#### Records provided

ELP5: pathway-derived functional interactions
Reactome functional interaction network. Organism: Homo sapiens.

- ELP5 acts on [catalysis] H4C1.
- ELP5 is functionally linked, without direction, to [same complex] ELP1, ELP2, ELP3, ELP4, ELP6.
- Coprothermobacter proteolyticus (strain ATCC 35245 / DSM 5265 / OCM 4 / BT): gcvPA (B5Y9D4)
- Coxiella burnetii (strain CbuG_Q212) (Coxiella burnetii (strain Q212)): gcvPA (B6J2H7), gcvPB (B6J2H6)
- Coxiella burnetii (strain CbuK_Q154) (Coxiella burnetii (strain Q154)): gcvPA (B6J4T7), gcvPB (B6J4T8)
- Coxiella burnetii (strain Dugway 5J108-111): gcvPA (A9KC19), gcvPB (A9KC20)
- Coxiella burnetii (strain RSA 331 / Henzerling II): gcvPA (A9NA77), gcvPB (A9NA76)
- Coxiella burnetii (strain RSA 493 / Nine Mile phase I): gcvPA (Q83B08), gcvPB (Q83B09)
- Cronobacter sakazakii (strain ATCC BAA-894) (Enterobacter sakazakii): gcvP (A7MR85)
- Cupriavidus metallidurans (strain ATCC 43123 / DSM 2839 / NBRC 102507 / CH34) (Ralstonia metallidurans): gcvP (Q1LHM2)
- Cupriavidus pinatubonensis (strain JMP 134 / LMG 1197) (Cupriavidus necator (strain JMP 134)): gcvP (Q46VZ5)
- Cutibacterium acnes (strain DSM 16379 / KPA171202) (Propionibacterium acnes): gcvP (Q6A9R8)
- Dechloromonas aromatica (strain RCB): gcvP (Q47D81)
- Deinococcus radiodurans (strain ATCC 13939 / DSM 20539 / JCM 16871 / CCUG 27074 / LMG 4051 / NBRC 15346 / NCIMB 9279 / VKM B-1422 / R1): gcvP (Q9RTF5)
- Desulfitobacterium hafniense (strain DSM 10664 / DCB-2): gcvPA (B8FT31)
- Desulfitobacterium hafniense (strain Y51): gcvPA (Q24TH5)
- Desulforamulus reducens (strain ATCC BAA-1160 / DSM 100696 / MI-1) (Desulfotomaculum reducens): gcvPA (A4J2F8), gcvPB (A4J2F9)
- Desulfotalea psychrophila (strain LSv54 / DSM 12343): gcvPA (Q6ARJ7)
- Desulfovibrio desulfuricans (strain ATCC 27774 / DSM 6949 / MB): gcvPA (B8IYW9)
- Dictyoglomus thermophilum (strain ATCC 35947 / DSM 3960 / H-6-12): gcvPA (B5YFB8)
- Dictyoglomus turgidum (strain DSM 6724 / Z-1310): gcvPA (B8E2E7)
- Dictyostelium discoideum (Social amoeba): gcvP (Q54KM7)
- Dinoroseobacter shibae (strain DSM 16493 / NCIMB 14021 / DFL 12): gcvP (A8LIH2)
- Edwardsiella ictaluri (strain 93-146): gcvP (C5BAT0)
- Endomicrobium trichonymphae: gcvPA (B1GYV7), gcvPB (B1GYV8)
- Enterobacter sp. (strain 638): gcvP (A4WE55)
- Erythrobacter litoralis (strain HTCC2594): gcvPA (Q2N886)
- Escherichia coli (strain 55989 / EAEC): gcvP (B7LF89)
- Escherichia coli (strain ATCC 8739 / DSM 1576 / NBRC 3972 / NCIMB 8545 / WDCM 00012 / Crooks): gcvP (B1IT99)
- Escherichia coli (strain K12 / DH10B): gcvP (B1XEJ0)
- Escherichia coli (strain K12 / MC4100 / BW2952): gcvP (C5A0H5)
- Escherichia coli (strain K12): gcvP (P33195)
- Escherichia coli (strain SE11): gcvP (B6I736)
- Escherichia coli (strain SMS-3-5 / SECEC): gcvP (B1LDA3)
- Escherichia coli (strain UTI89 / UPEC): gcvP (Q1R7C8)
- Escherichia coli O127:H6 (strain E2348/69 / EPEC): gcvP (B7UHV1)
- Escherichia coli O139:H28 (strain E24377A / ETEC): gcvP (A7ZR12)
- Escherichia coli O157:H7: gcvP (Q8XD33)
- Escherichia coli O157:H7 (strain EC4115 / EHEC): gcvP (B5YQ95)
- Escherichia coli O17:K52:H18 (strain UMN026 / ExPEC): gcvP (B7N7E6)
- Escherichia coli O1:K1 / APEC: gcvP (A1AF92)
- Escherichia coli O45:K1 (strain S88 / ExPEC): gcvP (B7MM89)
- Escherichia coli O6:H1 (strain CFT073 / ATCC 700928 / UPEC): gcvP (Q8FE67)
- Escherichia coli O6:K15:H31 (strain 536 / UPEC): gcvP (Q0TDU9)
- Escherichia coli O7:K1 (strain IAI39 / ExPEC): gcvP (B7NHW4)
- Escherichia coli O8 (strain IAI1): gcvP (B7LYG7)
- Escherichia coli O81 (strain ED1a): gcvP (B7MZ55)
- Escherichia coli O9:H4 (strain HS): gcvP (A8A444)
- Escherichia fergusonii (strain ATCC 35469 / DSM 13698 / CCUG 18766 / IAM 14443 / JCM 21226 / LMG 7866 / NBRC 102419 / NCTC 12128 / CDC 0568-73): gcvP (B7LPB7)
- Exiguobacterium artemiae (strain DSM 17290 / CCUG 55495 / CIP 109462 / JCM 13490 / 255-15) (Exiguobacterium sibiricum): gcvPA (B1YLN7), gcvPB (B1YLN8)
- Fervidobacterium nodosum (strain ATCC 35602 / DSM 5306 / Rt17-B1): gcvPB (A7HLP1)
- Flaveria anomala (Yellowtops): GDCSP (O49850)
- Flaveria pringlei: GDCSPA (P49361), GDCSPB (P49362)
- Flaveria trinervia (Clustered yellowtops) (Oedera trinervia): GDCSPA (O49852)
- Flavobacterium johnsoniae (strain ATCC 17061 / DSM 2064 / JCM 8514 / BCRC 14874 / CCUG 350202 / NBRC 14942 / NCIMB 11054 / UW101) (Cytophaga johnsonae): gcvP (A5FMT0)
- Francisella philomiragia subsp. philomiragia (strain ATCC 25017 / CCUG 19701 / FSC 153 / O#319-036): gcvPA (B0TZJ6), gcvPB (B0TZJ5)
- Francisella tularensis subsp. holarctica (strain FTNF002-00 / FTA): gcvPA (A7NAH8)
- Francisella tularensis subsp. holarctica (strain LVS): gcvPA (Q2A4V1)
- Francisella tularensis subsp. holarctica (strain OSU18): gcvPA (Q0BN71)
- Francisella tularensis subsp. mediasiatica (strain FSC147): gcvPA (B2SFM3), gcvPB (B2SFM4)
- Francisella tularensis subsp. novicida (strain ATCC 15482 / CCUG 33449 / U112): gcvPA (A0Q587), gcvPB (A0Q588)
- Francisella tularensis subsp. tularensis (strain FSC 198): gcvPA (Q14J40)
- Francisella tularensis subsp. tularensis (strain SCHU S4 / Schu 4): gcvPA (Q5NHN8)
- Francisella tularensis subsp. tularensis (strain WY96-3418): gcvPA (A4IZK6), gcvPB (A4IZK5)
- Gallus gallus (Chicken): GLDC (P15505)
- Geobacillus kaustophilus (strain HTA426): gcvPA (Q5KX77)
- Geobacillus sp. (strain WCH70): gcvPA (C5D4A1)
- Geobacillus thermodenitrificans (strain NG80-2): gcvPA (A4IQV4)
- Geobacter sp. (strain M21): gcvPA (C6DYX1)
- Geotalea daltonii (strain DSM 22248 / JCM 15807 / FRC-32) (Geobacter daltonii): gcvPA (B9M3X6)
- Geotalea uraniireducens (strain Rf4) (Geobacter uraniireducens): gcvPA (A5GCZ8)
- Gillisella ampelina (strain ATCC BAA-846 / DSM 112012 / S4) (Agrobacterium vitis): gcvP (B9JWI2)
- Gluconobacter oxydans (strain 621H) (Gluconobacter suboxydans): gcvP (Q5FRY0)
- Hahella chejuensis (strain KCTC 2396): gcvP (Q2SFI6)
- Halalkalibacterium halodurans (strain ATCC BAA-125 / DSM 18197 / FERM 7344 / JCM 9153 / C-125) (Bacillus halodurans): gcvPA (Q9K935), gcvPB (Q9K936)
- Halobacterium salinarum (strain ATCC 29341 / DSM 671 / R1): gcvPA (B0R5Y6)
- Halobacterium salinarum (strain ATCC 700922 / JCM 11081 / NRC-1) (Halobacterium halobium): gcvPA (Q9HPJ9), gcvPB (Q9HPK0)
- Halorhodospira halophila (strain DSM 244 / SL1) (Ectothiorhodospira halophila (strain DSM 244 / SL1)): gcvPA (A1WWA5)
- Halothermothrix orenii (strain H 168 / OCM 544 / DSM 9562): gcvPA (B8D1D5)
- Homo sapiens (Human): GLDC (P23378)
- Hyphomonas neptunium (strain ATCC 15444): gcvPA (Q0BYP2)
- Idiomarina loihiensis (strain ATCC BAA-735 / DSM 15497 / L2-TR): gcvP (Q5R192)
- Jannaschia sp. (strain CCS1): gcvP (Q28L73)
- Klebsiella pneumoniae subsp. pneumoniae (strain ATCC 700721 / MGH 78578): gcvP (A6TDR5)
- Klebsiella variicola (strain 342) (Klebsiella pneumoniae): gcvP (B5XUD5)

########

Directions for this task >>
Beginning at the line above that contains "- Erythrobacter litoralis", return each line exactly through the line that contains "- Francisella tularensis subsp. holarctica (strain FTNF002-00", and no others.

Solution to this problem >>
- Erythrobacter litoralis (strain HTCC2594): gcvPA (Q2N886)
- Escherichia coli (strain 55989 / EAEC): gcvP (B7LF89)
- Escherichia coli (strain ATCC 8739 / DSM 1576 / NBRC 3972 / NCIMB 8545 / WDCM 00012 / Crooks): gcvP (B1IT99)
- Escherichia coli (strain K12 / DH10B): gcvP (B1XEJ0)
- Escherichia coli (strain K12 / MC4100 / BW2952): gcvP (C5A0H5)
- Escherichia coli (strain K12): gcvP (P33195)
- Escherichia coli (strain SE11): gcvP (B6I736)
- Escherichia coli (strain SMS-3-5 / SECEC): gcvP (B1LDA3)
- Escherichia coli (strain UTI89 / UPEC): gcvP (Q1R7C8)
- Escherichia coli O127:H6 (strain E2348/69 / EPEC): gcvP (B7UHV1)
- Escherichia coli O139:H28 (strain E24377A / ETEC): gcvP (A7ZR12)
- Escherichia coli O157:H7: gcvP (Q8XD33)
- Escherichia coli O157:H7 (strain EC4115 / EHEC): gcvP (B5YQ95)
- Escherichia coli O17:K52:H18 (strain UMN026 / ExPEC): gcvP (B7N7E6)
- Escherichia coli O1:K1 / APEC: gcvP (A1AF92)
- Escherichia coli O45:K1 (strain S88 / ExPEC): gcvP (B7MM89)
- Escherichia coli O6:H1 (strain CFT073 / ATCC 700928 / UPEC): gcvP (Q8FE67)
- Escherichia coli O6:K15:H31 (strain 536 / UPEC): gcvP (Q0TDU9)
- Escherichia coli O7:K1 (strain IAI39 / ExPEC): gcvP (B7NHW4)
- Escherichia coli O8 (strain IAI1): gcvP (B7LYG7)
- Escherichia coli O81 (strain ED1a): gcvP (B7MZ55)
- Escherichia coli O9:H4 (strain HS): gcvP (A8A444)
- Escherichia fergusonii (strain ATCC 35469 / DSM 13698 / CCUG 18766 / IAM 14443 / JCM 21226 / LMG 7866 / NBRC 102419 / NCTC 12128 / CDC 0568-73): gcvP (B7LPB7)
- Exiguobacterium artemiae (strain DSM 17290 / CCUG 55495 / CIP 109462 / JCM 13490 / 255-15) (Exiguobacterium sibiricum): gcvPA (B1YLN7), gcvPB (B1YLN8)
- Fervidobacterium nodosum (strain ATCC 35602 / DSM 5306 / Rt17-B1): gcvPB (A7HLP1)
- Flaveria anomala (Yellowtops): GDCSP (O49850)
- Flaveria pringlei: GDCSPA (P49361), GDCSPB (P49362)
- Flaveria trinervia (Clustered yellowtops) (Oedera trinervia): GDCSPA (O49852)
- Flavobacterium johnsoniae (strain ATCC 17061 / DSM 2064 / JCM 8514 / BCRC 14874 / CCUG 350202 / NBRC 14942 / NCIMB 11054 / UW101) (Cytophaga johnsonae): gcvP (A5FMT0)
- Francisella philomiragia subsp. philomiragia (strain ATCC 25017 / CCUG 19701 / FSC 153 / O#319-036): gcvPA (B0TZJ6), gcvPB (B0TZJ5)
- Francisella tularensis subsp. holarctica (strain FTNF002-00 / FTA): gcvPA (A7NAH8)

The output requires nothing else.